High-energy atomic photoelectric effect and bremsstrahlung.

Abstract

The relativistic photoionization cross sections from ${\mathrm{ns}}_{1/2}$,${\mathrm{np}}_{1/2}$,${\mathrm{np}}_{3/2}$ subshells, in the high-energy limit, have been analytically obtained. The main effects of screening enter through their effects on bound-state normalizations and energy levels. To estimate further effects, the screened potential at small distances is analytically described by a power-series expansion in the small distance r. For this high-energy-limit situation, both bound and continuum wave functions are expanded in power series for small r. The bound-free transition cross sections are then calculated analytically. Our results show that, beyond the known screening effect described by normalization factors, the screening effect enters the cross sections primarily through the change in bound-state energy and is otherwise not too sensitive to the expansion coefficients of the potential.
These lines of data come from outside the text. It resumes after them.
D-galacturonate transport via diffusion (extracellular to periplasm) | D-Galacturonate [extracellular space] <-> D-Galacturonate [periplasm] | several | - | NMB1429 or NMB2039 | -
D-glucosamine 6-phosphate transport via diffusion (extracellular to periplasm) | D-Glucosamine 6-phosphate [extracellular space] <-> D-Glucosamine 6-phosphate [periplasm] | several | - | NMB1429 or NMB2039 | -
D-glucosamine transport via diffusion (extracellular to periplasm) | D-Glucosamine [extracellular space] <-> D-Glucosamine [periplasm] | several | - | NMB1429 or NMB2039 | -
Gamma-butyrobetaine transport via diffusion (extracellular to periplasm) | Gamma-butyrobetaine [extracellular space] <-> Gamma-butyrobetaine [periplasm] | several | - | NMB1429 or NMB2039 | -
GDP transport via diffusion (extracellular to periplasm) | GDP C10H12N5O11P2 [extracellular space] <-> GDP C10H12N5O11P2 [periplasm] | several | - | NMB1429 or NMB2039 | -
D-gluconate transport via diffusion (extracellular to periplasm) | D-Gluconate [extracellular space] <-> D-Gluconate [periplasm] | several | - | NMB1429 or NMB2039 | -
D-glucarate transport via diffusion (extracellular to periplasm) | D-Glucarate [extracellular space] <-> D-Glucarate [periplasm] | several | - | NMB1429 or NMB2039 | -
Glucose transport via diffusion (extracellular to periplasm) | D-Glucose [extracellular space] <-> D-Glucose [periplasm] | several | - | NMB1429 or NMB2039 | -
D-glucuronate 1-phosphate transport via diffusion (extracellular to periplasm) | D-Glucuronate 1-phosphate [extracellular space] <-> D-Glucuronate 1-phosphate [periplasm] | several | - | NMB1429 or NMB2039 | -
D-glucuronat transport via diffusion (extracellular to periplasm) | D-Glucuronate [extracellular space] <-> D-Glucuronate [periplasm] | several | - | NMB1429 or NMB2039 | -
L-glutamine transport via diffusion (extracellular to periplasm) | L-Glutamine [extracellular space] <-> L-Glutamine [periplasm] | several | - | NMB1429 or NMB2039 | -
L-glutamate transport via diffusion (extracellular to periplasm) | L-Glutamate [extracellular space] <-> L-Glutamate [periplasm] | several | - | NMB1429 or NMB2039 | -
Glyceraldehyde transport via diffusion (extracellular to periplasm) | D-Glyceraldehyde [extracellular space] <-> D-Glyceraldehyde [periplasm] | several | - | NMB1429 or NMB2039 | -
Glycine betaine transport via diffusion (extracellular to periplasm) | Glycine betaine [extracellular space] <-> Glycine betaine [periplasm] | several | - | NMB1429 or NMB2039 | -
Glycerol-2-phosphate transport via diffusion (extracellular to periplasm) | Glycerol 2-phosphate [extracellular space] <-> Glycerol 2-phosphate [periplasm] | several | - | NMB1429 or NMB2039 | -
Glycerol-3-phosphate transport via diffusion (extracellular to periplasm) | Glycerol 3-phosphate [extracellular space] <-> Glycerol 3-phosphate [periplasm] | several | - | NMB1429 or NMB2039 | -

The formulas contain no explicit n dependence. Comparisons with existing finite-energy numerical results indicate that ratios, though not absolute values, of cross sections attain their high-energy limits relatively early. Using Poincar\'e's theorem, all the photoionization results may be analytically continued to the high-frequency region of the spectrum of electron bremsstrahlung. Screening is dominated by the ``extra'' screening (namely, the screening which is not described by the known ``normalization screening'') except in the very tip region (a few eV above threshold), where normalization screening is much more important. The extension to positron bremsstrahlung is also discussed.